What Jesus is telling them is that the church he is founding is the "mother" of the religion he is bringing us. That church is based on charity. Charity is good works and the disciple Jesus loved symbolizes love expressed in good works.
In the inner meaning of the Word, the disciples each represent some aspect of faith, and the disciple referred to as the one Jesus loved is the disciple who represents the works of charity, or spiritually good works. This, of course, refers to the second great commandment, the one we are to live by, "Thou shalt love thy neighbor as thyself, " which lies at the heart of the doctrine of the Christian church.
So motherhood carries a meaning for us from a spiritual perspective far beyond that of the bearing and nursing of children.

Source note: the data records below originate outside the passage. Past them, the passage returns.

267671.5 (emmamglass/PATHGENN): Amino sugar and nucleotide sugar metabolism
Organism: Leptospira interrogans serovar Copenhageni str. Fiocruz L1-130
19 reactions and 28 genes.
The model file names no subsystems; reactions are grouped by the subsystem or pathway that their identifiers have in BiGG, VMH, KEGG or MetaCyc.

1. CDP-4-dehydro-3,6-dideoxy-D-glucose:NAD+ 3-oxydoreductase, EC 1.17.1.1
   CDP-4-dehydro-3,6-dideoxy-D-glucose + H2O + NAD <-> CDP-4-dehydro-6-deoxy-D-glucose + NADH + H+  (cytosol)
   Genes: ais:BUW96_08720 or sdl:Sdel_1788

2. CDP-4-dehydro-3,6-dideoxy-D-glucose:NADP+ 3-oxydoreductase, EC 1.17.1.1
   H2O + NADP + CDP-4-dehydro-3,6-dideoxy-D-glucose <-> NADPH + H+ + CDP-4-dehydro-6-deoxy-D-glucose  (cytosol)
   Genes: ais:BUW96_08720 or sdl:Sdel_1788

3. Ctp:N-Glycoloylneuraminate Cytidylyltransferase, EC 2.7.7.43
   NeuNGc + CTP -> CMP-NeuNGc + PPi + H+  (cytosol)
   Genes: lil:LA_1615 or adp:NCTC12871_01317

4. chitobiose N-acetylglucosaminohydrolase, EC 3.2.1.52
   Chitobiose + H2O <-> 2 N-Acetyl-beta-D-glucosamine  (cytosol)
   Genes: lil:LA_2561 or hhd:HBHAL_2473 or fbe:FF125_09250 or pgo:FSB84_05040

5. Glucosamine-1-Phosphate N-Acetyltransferase, EC 2.3.1.157
   D-Glucosamine1-phosphate + Acetyl-CoA -> CoA + H+ + N-Acetyl-D-glucosamine1-phosphate  (cytosol)
   Genes: plut:EI981_14185

6. Udp-N-Acetylglucosamine Diphosphorylase, EC 2.7.7.23
   N-Acetyl-D-glucosamine1-phosphate + UTP <-> PPi + UDP-N-acetylglucosamine  (cytosol)
   Genes: plut:EI981_14185 or lil:LA_3823

7. Udp-N-Acetylglucosamine Hydro-Lyase (Inverting; Udp-2-Acetamido-2,6-Dideoxy-Beta-L-Arabino-Hexos-4-Ulose-Forming), EC 4.2.1.115
   UDP-N-acetylglucosamine -> UDP-2-acetamido-2,6-dideoxy-beta-L-arabino-4-hexulose + H2O  (cytosol)
   Genes: lic:LIC_12141 or mib:UY43_C0001G0711

8. Udp-4-Amino-4,6-Dideoxy-N-Acetyl-Beta-L-Altrosamine:2-Oxoglutarate Aminotransferase, EC 2.6.1.92
   UDP-2-acetamido-4-amino-2,4,6-trideoxy-beta-L-altrose + 2-Oxoglutarate <-> L-Glutamate + UDP-2-acetamido-2,6-dideoxy-beta-L-arabino-4-hexulose  (cytosol)
   Genes: clt:CM240_1652

9. rxn07474, EC 2.6.1.87, 2.6.1.92
   UDP-L-Ara4O + L-Glutamate <-> UDP-L-Ara4N + 2-Oxoglutarate  (cytosol)
   Genes: arg:QT11_C0001G0506 or hpak:JT17_03390 or naf:GQ61_04745 or tig:THII_3121

10. Phosphoenolpyruvate:Udp-N-Acetyl-D-Glucosamine 1-Carboxyvinyl-Transferase, EC 2.5.1.7
   UDP-N-acetylglucosamine + Phosphoenolpyruvate -> UDP-N-acetylglucosamine enolpyruvate + Phosphate  (cytosol)
   Genes: mpli:E1742_16830 or lil:LA_4079

11. UDP-N-acetylmuramate:NADP+ oxidoreductase, EC 1.1.1.158, 1.3.1.98
   NADP + UDP-MurNAc <-> UDP-N-acetylglucosamine enolpyruvate + NADPH + H+  (cytosol)
   Genes: lic:LIC_13138

12. UDP-N-acetylmuramate:NADP+ oxidoreductase, EC 1.1.1.158, 1.3.1.98
   UDP-MurNAc + NAD <-> NADH + H+ + UDP-N-acetylglucosamine enolpyruvate  (cytosol)
   Genes: lic:LIC_13138

13. UDP-N-acetyl-D-glucosamine 2-epimerase, EC 5.1.3.14
   UDP-N-acetylglucosamine <-> UDP-N-acetyl-D-mannosamine  (cytosol)
   Genes: gka:GK3126 or vvm:VVMO6_02768

14. phosphoenolpyruvate:N-acetyl-D-mannosamine C-(1-carboxyvinyl)transferase (phosphate-hydrolysing, 2-carboxy-2-oxoethyl-forming), EC 2.5.1.56
   N-Acetyl-D-mannosamine + H2O + Phosphoenolpyruvate -> Phosphate + 5-acetamido-3,5-dideoxy-D-glycero-beta-D-galacto-non-2-ulopyranosonate  (cytosol)
   Genes: smur:BWP33_01885 or ecm:EcSMS35_3232

15. CTP:N-acetylneuraminate cytidylyltransferase, EC 2.7.7.43
   5-acetamido-3,5-dideoxy-D-glycero-beta-D-galacto-non-2-ulopyranosonate + CTP -> CMP-N-acetylneuraminate + PPi + H+  (cytosol)
   Genes: lil:LA_1615 or adp:NCTC12871_01317

16. Phosphoenolpyruvate:N-Acetyl-D-Mannosamine-6-Phosphate C-(1-Carboxyvinyl)Transferase (Phosphate-Hydrolysing, 2-Carboxy-2-Oxoethyl-Forming), EC 2.5.1.56, 2.5.1.57
   N-Acetylmannosamine 6-phosphate + H2O + Phosphoenolpyruvate -> N-Acetylneuraminate 9-phosphate + Phosphate  (cytosol)
   Genes: smur:BWP33_01885 or ecm:EcSMS35_3232 or bgw:VE98_C0001G0439

17. Udp-4-Deoxy-4-Formamido-L-Arabinose:Undecaprenyl-Phosphate 4-Deoxy-4-Formamido-L-Arabinosyltransferase, EC 2.4.2.-, 2.7.8.30
   UDP-L-Ara4FN + H+ + Undecaprenylphosphate <-> Undecaprenyl phosphate alpha-L-Ara4FN + UDP  (cytosol)
   Genes: lil:LA_1603

18. acetyl-CoA:UDP-4-amino-4,6-dideoxy-N-acetyl-beta-L-altrosamine 4-N-acetyltransferase, EC 2.3.1.-, 2.3.1.202
   Acetyl-CoA + UDP-2-acetamido-4-amino-2,4,6-trideoxy-beta-L-altrose -> UDP-2,4-bis(acetamido)-2,4,6-trideoxy-beta-L-altropyranose + CoA + H+  (cytosol)
   Genes: abaw:D5400_05875

19. CDPglucose 4,6-hydro-lyase, EC 4.2.1.45
   CDP-glucose -> CDP-4-dehydro-6-deoxy-D-glucose + H2O  (cytosol)
   Genes: lil:LA_1632

Genes: ais:BUW96_08720, sdl:Sdel_1788, lic:LIC_12141, mib:UY43_C0001G0711, lil:LA_1615, adp:NCTC12871_01317, lil:LA_2561, hhd:HBHAL_2473, fbe:FF125_09250, pgo:FSB84_05040, plut:EI981_14185, lil:LA_3823, clt:CM240_1652, lic:LIC_13138, arg:QT11_C0001G0506, hpak:JT17_03390, naf:GQ61_04745, tig:THII_3121, smur:BWP33_01885, ecm:EcSMS35_3232, bgw:VE98_C0001G0439, mpli:E1742_16830, lil:LA_4079, lil:LA_1603, abaw:D5400_05875, gka:GK3126, vvm:VVMO6_02768, lil:LA_1632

What "child" is it that our mother the church produces and raises up? We are born in a purely natural state. We have a spirit in which the Lord plants life, but as we develop on the earth we are predominantly natural beings.
Our natural father and mother conceive us and nurture our natural self as it grows. We also receive remnants of spiritual truth implanted in us by the Lord. These come to us internally and in the teachings we hear from our parents, the church and in reading the Word.
When love of and concern for the Lord becomes our predominant love it is the church that becomes our mother. Spiritual conscience is developed within us from ideas that come to us from the Lord.
So we have two mothers. We have our earthly mother through whom we are brought into these physical bodies and by whom we are nurtured physically, and hopefully also spiritually, and we have our spiritual mother, the church within the regenerated person.
What we need to realize is that we can all act as spiritual mothers to each other and to those outside the church. Everyone who has the church within also has the mother within.
So on this mother's day, let's remember our earthly mothers and show them the love we have for them. But let us also remember the Lord and his church, the mother we can experience within bringing us to the Lord and to eternal life.
Let us pray. Lord, make us mindful of your work within us and lead us all into your heavenly kingdom. Amen.